Canadian ice hockey player (born 1994)

Joshua Brown (born January 21, 1994) is a Canadian professional ice hockey defenceman for the Bakersfield Condors of the American Hockey League (AHL) while under contract to the Edmonton Oilers of the National Hockey League (NHL). Brown was selected in the sixth round, 152nd overall, by the Florida Panthers in the 2013 NHL entry draft. Before joining Edmonton, Brown played for the Panthers, Ottawa Senators, Boston Bruins, and Arizona Coyotes.

==Playing career==

===Junior===
Brown played as a youth locally in his hometown of London, Ontario at the midget level with the London Jr. Knights before he was selected by the Oshawa Generals of the Ontario Hockey League (OHL) in the third round, 44th overall in the 2010 OHL Priority Selection.

As a 16 year old in 2010–11, he played in the Ontario Junior Hockey League with the Whitby Fury. He began his four-year major junior career with the Generals in the OHL in 2011–12. Using his large frame as a physical, defensive defenceman, Brown remained with the Generals throughout his junior career, captaining the club for two seasons and capturing the Memorial Cup in his final junior season in 2014–15.

===Professional===
Selected by the Florida Panthers of the National Hockey League (NHL) in the sixth round, 152nd overall, of the 2013 NHL entry draft, Brown later signed a three-year, entry-level contract with the team on April 10, 2015. In his first professional season, Brown split the 2015–16 season, between the Panthers' American Hockey League (AHL) affiliate, the Portland Pirates, and the Manchester Monarchs of the ECHL. He appeared in ten games with the Pirates, registering one assist and played in 54 games with the Monarchs, totaling 12 points, and appearing in their first-round playoff series.

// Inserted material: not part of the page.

Possible Homo sapiens genes, matched automatically to the figure's text: TLR2, TLR4, MYD88, IL6, NLRP3

Caption: In macrophage cells, LCWE activates inflammatory signaling pathways through TLR2, unlike LPS through TLR4. MYD88 functions as the adaptor for the TLR receptors of both LCWE and LPS, activating the NF-κB signaling pathway and the expression of inflammatory cytokines including IL6, TNFα, pro-IL-1β, and NLRP3. These cytokines further increase inflammatory signaling, resulting in an inflammatory storm and ALI
Paper: NLRP3 promotes inflammatory signaling and IL-1β cleavage in acute lung injury caused by cell wall extract of Lactobacillus casei. Lingui Gu, et al. Commun Biol. 2025;8(NA). PMC11706994, F8
Pathway figure: LCWE-induced ALI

In his first full campaign in the AHL, Brown spent the 2016–17 season with the Panthers' new affiliate, the Springfield Thunderbirds. In the Thunderbirds' inaugural season, he notched a career best three goals and 13 points from the blueline in 72 games. He followed that up the next season with one goal and ten points in 66 games with Springfield. As an impending restricted free agent, Brown agreed to a two-year, two-way contract extension to remain within the Panthers organization on May 31, 2018. In the 2018–19 season, Brown returned to the Thunderbirds for his third year with the club. After adding three goals in 19 games, Brown received his first call-up to the NHL by the Panthers on January 18, 2019. Recalled due to an injury to fellow defenceman, MacKenzie Weegar, and with the Panthers needing a physical presence, Brown made his NHL debut in a 3–1 victory over the Toronto Maple Leafs at BB&T Center in Sunrise, Florida, on January 19. He registered his first NHL goal and point in a 6–1 victory over the Detroit Red Wings on March 10. He finished the season having appeared in 37 games with the Panthers, registering the one goal and two points and 22 games with Springfield, scoring three goals.

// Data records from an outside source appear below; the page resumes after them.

Regulator: protriptyline
Type: chemical
Organism: Homo sapiens
Identifier: CHEBI:8597

Targets:
protriptyline (chemical) down-regulates the activity of SLC6A2 by chemical inhibition. PMID 9537821
protriptyline (chemical) down-regulates the activity of SLC6A4 by chemical inhibition. PMID 9537821
DCTD (Homo sapiens): relations recorded in Comparative Toxicogenomics Database
Gene-to-gene relations here were derived automatically, often by joining two papers through a shared chemical. They need not mean that one gene acts on the other.

DCTD has its expression controlled by INS [PMID 28628672].
DCTD has its state changed by ABCC1 [PMID 12018890, 23052202, 26598702]; AQP9 [PMID 15336539, 16968895, 19100828, 23563754, 25953102, 26598702]; CSF3 [PMID 22940758, 26598702]; OGA; SLC2A1 [PMID 17064664, 26598702].
DCTD is affected by 3-isobutyl-1-methyl-7H-xanthine [PMID 28628672]; 4,4'-sulfonyldiphenol [PMID 34186270]; Arsenic Trioxide [PMID 26598702]; CGP 52608 [PMID 28238834]; acrolein [PMID 32699268]; all-trans-retinoic acid [PMID 33167477]; alpha phellandrene [PMID 25075043]; alpha-pinene [PMID 32699268]; antimycin A [PMID 33512557]; bisphenol F [PMID 28628672]; cobalt dichloride [PMID 19320972]; cyclosporin A [PMID 20106945]; deguelin [PMID 33512557]; dexamethasone [PMID 28628672]; enzyme inhibitor [PMID 23301498]; indometacin [PMID 28628672]; ivermectin [PMID 32959892]; ozone [PMID 32699268]; sunitinib [PMID 31533062]; temozolomide [PMID 31758290]; trichostatin A [PMID 28542535]; valproic acid [PMID 23179753, 25979313]; volatile organic compound [PMID 32699268].
DCTD is in a complex with RORA.
hsaD (4,5:9,10-diseco-3-hydroxy-5,9,17-trioxoandrosta-1(10),2-diene-4-oate hydrolase, P9WNH5), Mycobacterium tuberculosis H37Rv

Lipid metabolism enzyme curated in SwissLipids (SLP:000001006). Curated reactions: 1.

- H2O + (1E,2Z)-3-hydroxy-5,9,17-trioxo-4,5:9,10-disecoandrosta-1(10),2-dien-4-oate => (2Z,4Z)-2-hydroxyhexa-2,4-dienoate + 3-[(3aS,4S,7aS)-7a-methyl-1,5-dioxo-octahydro-1H-inden-4-yl]propanoate + H+ [RHEA:32036]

In his first full season with the Panthers in 2019–20, Brown appeared in 56 games, posting three goals and eight points, before the NHL suspended the season due to the COVID-19 pandemic on March 12, 2020. He made his NHL playoff debut in the pandemic-delayed 2020 Stanley Cup playoffs in the Panthers series versus the New York Islanders. He was inserted into the lineup for Game 3 of the best-of-five series on August 5, which the Panthers won 3–2. He appeared in two games, going scoreless, as the Islanders eliminated the Panthers in the next game.

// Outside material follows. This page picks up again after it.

Text mining of the figure suggests these Homo sapiens genes: NUMB, IFNG, SKP1, HES1, HES5, TGFBR1, THBS1, LTBP1, SP1, RHOA, NCSTN, FST, NODAL, PITX2, SMAD4, NLK, CAT, APC, CP, AR, GAS1, ZIC2, SMO, SUFU, RAB23, TSL, STAM, IL2, IL3, PIM1, IL6, EPO, EGFR

Caption: Pathway components were extracted from the KEGG database (http://www.genome.jp/kegg/kegg1.html). Sequences mainly from D. melanogaster were compared to the final P. tepidariorum assembly by BLAST. In cases where no D. melanogaster ortholog was present (grey boxes with grey or white typeface) the respective mouse or human sequence was used as query (see for details). Genes identified in the spider transcriptome are marked in blue. Pathway schematics modified from KEGG pathway model images http://www.genome.jp/kegg/kegg1.html. A Notch pathway; B TGFβ pathway; C Wnt pathway; D Hedgehog pathway; E Janus Kinase (JAK)-signal transducer and activator of transcription (STAT) pathway; F Mitogen-activated protein Kinase (MAPK) pathway.
Paper: A Comprehensive Reference Transcriptome Resource for the Common House Spider Parasteatoda tepidariorum . Nico Posnien, et al. PLoS One. 2014;9(8):e104885. PMC4132015, F5
Pathway figure: Notch, TGF-Beta, Wnt, Hedgehog, JAK-STAT and MAPK pathways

In need of a new contract Brown was traded in the following off-season by the Panthers to the Ottawa Senators in exchange for a 2020 fourth-round draft pick on October 2, 2020. As a restricted free agent, Brown signed a two-year, $2.4 million contract with the Senators on October 5. During the pandemic-delayed 2020–21 season, Brown made his Senators debut in the team's opening night 5–3 victory over the Toronto Maple Leafs on January 15, 2021. He notched his first point for the Senators assisting on Colin White's first period goal in a 4–2 loss to the Vancouver Canucks. He finished the season making 26 appearances for the Senators, registering just the one assist. In the 2021–22 season, he was placed in COVID-19 protocol on November 10, and returned to the lineup on November 20. On November 26, Brown suffered an upper-body injury that kept him out of the lineup until January 13, 2022. Brown played 46 games with Ottawa, recording six assists.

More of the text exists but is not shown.